Он одет в камзол голубого сукна с алыми клиньями на рукавах. Камзол сшит неудачно, сидит мешковато, но вместе с тем его владелец вряд ли сможет поднять вверх руку. На груди красуется герб: на алом поле сверху три золотые стрелы, снизу — изготовившийся к прыжку лев. Поверх камзола наброшен короткий темно-малиновый плащ. Высокие сапоги поскрипывают при каждом шаге.
По его одежде, гербу и зажатой в руке грамоте, свинцовая печать которой то и дело лупит его по пальцам, можно с большой точностью предсказать его прошлое, настоящее и будущее.
Скорее всего, он — дворянчик средней руки, провинциал, но хорошего рода, состоящий в далеком родстве с семьей Императора, и ныне прибыл в Аврувию с каким-то срочным поручением от последнего. Такое поручение — хороший шанс для юноши поправить свои дела, а то, глядишь, и выбиться из своего теперешнего жалкого круга, сделать карьеру. Вот почему он так спешит.
Господин посол принимает из его рук письмо, почти императорским жестом указывает разгоряченному посланнику на кресло и погружается в чтение. Дочитав до конца, он глубоко задумывается. Юноша молчит, не решаясь прервать его размышления.
— Итак, — говорит наконец посол, — я рад приветствовать вас в Аврувии, господин… — он смотрит в письмо, — господин Гуннар. Вы ведь приходитесь родственником Его Императорскому Величеству?
Глаза юноши вспыхивают, как у собаки, увидевшей хозяина. Значит, речь в письме идет и о нем?
— Да, господин Арнульф. — Он чуть заметно кивает головой, как истинный принц крови.
— Его Императорское Величество считает, что вы уже в зрелом возрасте и можете вступить в брак, который вернул бы вам то высокое положение, что должно принадлежать вам по праву.
— Воля Его Императорского Величества — закон для меня, — произносит немного ошарашенный Гуннар.
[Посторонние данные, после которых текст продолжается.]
Protein degradation in Homo sapiens
Subsystem of blankName (saracardoso/Metabolic_Models), a genome-scale metabolic model of Homo sapiens. It holds 35 reactions and 21 genes.

1. MAR05258
   albumin + 608 ATP + 1216 H2O -> 608 ADP + 63 alanine + 27 arginine + 17 asparagine + 36 aspartate + 35 cysteine + 62 glutamate + 20 glutamine + 13 glycine + 619 H+ + 16 histidine + 9 isoleucine + 64 leucine + 60 lysine + 7 methionine + 35 phenylalanine + 608 Pi + 24 proline + 28 serine + 29 threonine + 2 tryptophan + 19 tyrosine + 43 valine  (cytosol)
   Genes: ALB Closed in the default model.

2. MAR05259
   albumin [lysosome] + 608 ATP [lysosome] + 1216 H2O [lysosome] -> 608 ADP [lysosome] + 63 alanine [lysosome] + 27 arginine [lysosome] + 17 asparagine [lysosome] + 36 aspartate [lysosome] + 35 cysteine [lysosome] + 62 glutamate [lysosome] + 20 glutamine [lysosome] + 13 glycine [lysosome] + 619 H+ [cytosol] + 16 histidine [lysosome] + 9 isoleucine [lysosome] + 64 leucine [lysosome] + 60 lysine [lysosome] + 7 methionine [lysosome] + 35 phenylalanine [lysosome] + 608 Pi [lysosome] + 24 proline [lysosome] + 28 serine [lysosome] + 29 threonine [lysosome] + 2 tryptophan [lysosome] + 19 tyrosine [lysosome] + 43 valine [lysosome]
   Genes: CTSA or CTSG or LGMN or CTSZ or CTSH or CTSC or CTSD or NAPSA or CTSL or CTSV or CTSK or CTSS or CTSB or TPP1 or CTSW or CTSF or CTSE or CTSO Closed in the default model.

3. MAR05260
   antichymotrypsin + 422 ATP + 844 H2O -> 422 ADP + 34 alanine + 16 arginine + 19 asparagine + 25 aspartate + 3 cysteine + 29 glutamate + 17 glutamine + 16 glycine + 434 H+ + 9 histidine + 20 isoleucine + 59 leucine + 26 lysine + 14 methionine + 25 phenylalanine + 422 Pi + 16 proline + 30 serine + 29 threonine + 3 tryptophan + 9 tyrosine + 24 valine  (cytosol) Closed in the default model.

4. MAR05261
   antichymotrypsin + 422 ATP + 844 H2O -> 422 ADP + 34 alanine + 16 arginine + 19 asparagine + 25 aspartate + 3 cysteine + 29 glutamate + 17 glutamine + 16 glycine + 434 H+ + 9 histidine + 20 isoleucine + 59 leucine + 26 lysine + 14 methionine + 25 phenylalanine + 422 Pi + 16 proline + 30 serine + 29 threonine + 3 tryptophan + 9 tyrosine + 24 valine  (lysosome)
   Genes: CTSA or CTSG or LGMN or CTSZ or CTSH or CTSC or CTSD or NAPSA or CTSL or CTSV or CTSK or CTSS or CTSB or TPP1 or CTSW or CTSF or CTSE or CTSO Closed in the default model.

5. MAR05262
   antitrypsin + 417 ATP + 834 H2O -> 417 ADP + 26 alanine + 7 arginine + 19 asparagine + 24 aspartate + 3 cysteine + 32 glutamate + 18 glutamine + 24 glycine + 432 H+ + 13 histidine + 20 isoleucine + 51 leucine + 34 lysine + 10 methionine + 27 phenylalanine + 417 Pi + 19 proline + 25 serine + 30 threonine + 3 tryptophan + 6 tyrosine + 27 valine  (cytosol) Closed in the default model.

6. MAR05263
   antitrypsin + 417 ATP + 834 H2O -> 417 ADP + 26 alanine + 7 arginine + 19 asparagine + 24 aspartate + 3 cysteine + 32 glutamate + 18 glutamine + 24 glycine + 432 H+ + 13 histidine + 20 isoleucine + 51 leucine + 34 lysine + 10 methionine + 27 phenylalanine + 417 Pi + 19 proline + 25 serine + 30 threonine + 3 tryptophan + 6 tyrosine + 27 valine  (lysosome)
   Genes: CTSA or CTSG or LGMN or CTSZ or CTSH or CTSC or CTSD or NAPSA or CTSL or CTSV or CTSK or CTSS or CTSB or TPP1 or CTSW or CTSF or CTSE or CTSO Closed in the default model.

7. MAR05264
   apoB100 + 4560 ATP + 9120 H2O -> 4560 ADP + 275 alanine + 150 arginine + 247 asparagine + 233 aspartate + 25 cysteine + 298 glutamate + 230 glutamine + 207 glycine + 4584 H+ + 115 histidine + 285 isoleucine + 533 leucine + 357 lysine + 79 methionine + 224 phenylalanine + 4560 Pi + 171 proline + 392 serine + 300 threonine + 37 tryptophan + 151 tyrosine + 252 valine  (cytosol) Closed in the default model.

8. MAR05265
   apoB100 + 4560 ATP + 9120 H2O -> 4560 ADP + 275 alanine + 150 arginine + 247 asparagine + 233 aspartate + 25 cysteine + 298 glutamate + 230 glutamine + 207 glycine + 4584 H+ + 115 histidine + 285 isoleucine + 533 leucine + 357 lysine + 79 methionine + 224 phenylalanine + 4560 Pi + 171 proline + 392 serine + 300 threonine + 37 tryptophan + 151 tyrosine + 252 valine  (lysosome)
   Genes: CTSA or CTSG or LGMN or CTSZ or CTSH or CTSC or CTSD or NAPSA or CTSL or CTSV or CTSK or CTSS or CTSB or TPP1 or CTSW or CTSF or CTSE or CTSO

Он, конечно, ожидал награды, но не такой.
— Говоря кратко, Император нашел для вас невесту.
— Кто же она? — Юноша внезапно теряет голос.
— Госпожа Мэй, милостью Его Императорского Величества королева Лайи.
Гуннар вскакивает:
— Но… она же асенка?!
Посол благосклонно кивает.
— Простите, но я никогда не думал, что… что придется жениться на асенке. В моей семье никогда не было чужеземок. Да и кроме того, она же язычница!
Нельзя сказать, что, прожив почти месяц в Аврувии, посол ничему не научился. Он не прерывает молодого аристократа, не приказывает замолчать. Он просто долгим пристальным взглядом смотрит на императорское письмо.
И Гуннар замолкает сам. Воля Императора — разве мыслимо ей противоречить? И в наступившей тишине посол медленно произносит, взвешивая каждое слово:
— Господин Гуннар, во-первых, Аврувия — прекрасный город с мягким климатом и доброжелательными жителями, во-вторых, ваша невеста — самая милая и любезная девушка в городе, и в-третьих, все мы — я, Император и королева — будем очень огорчены вашим отказом.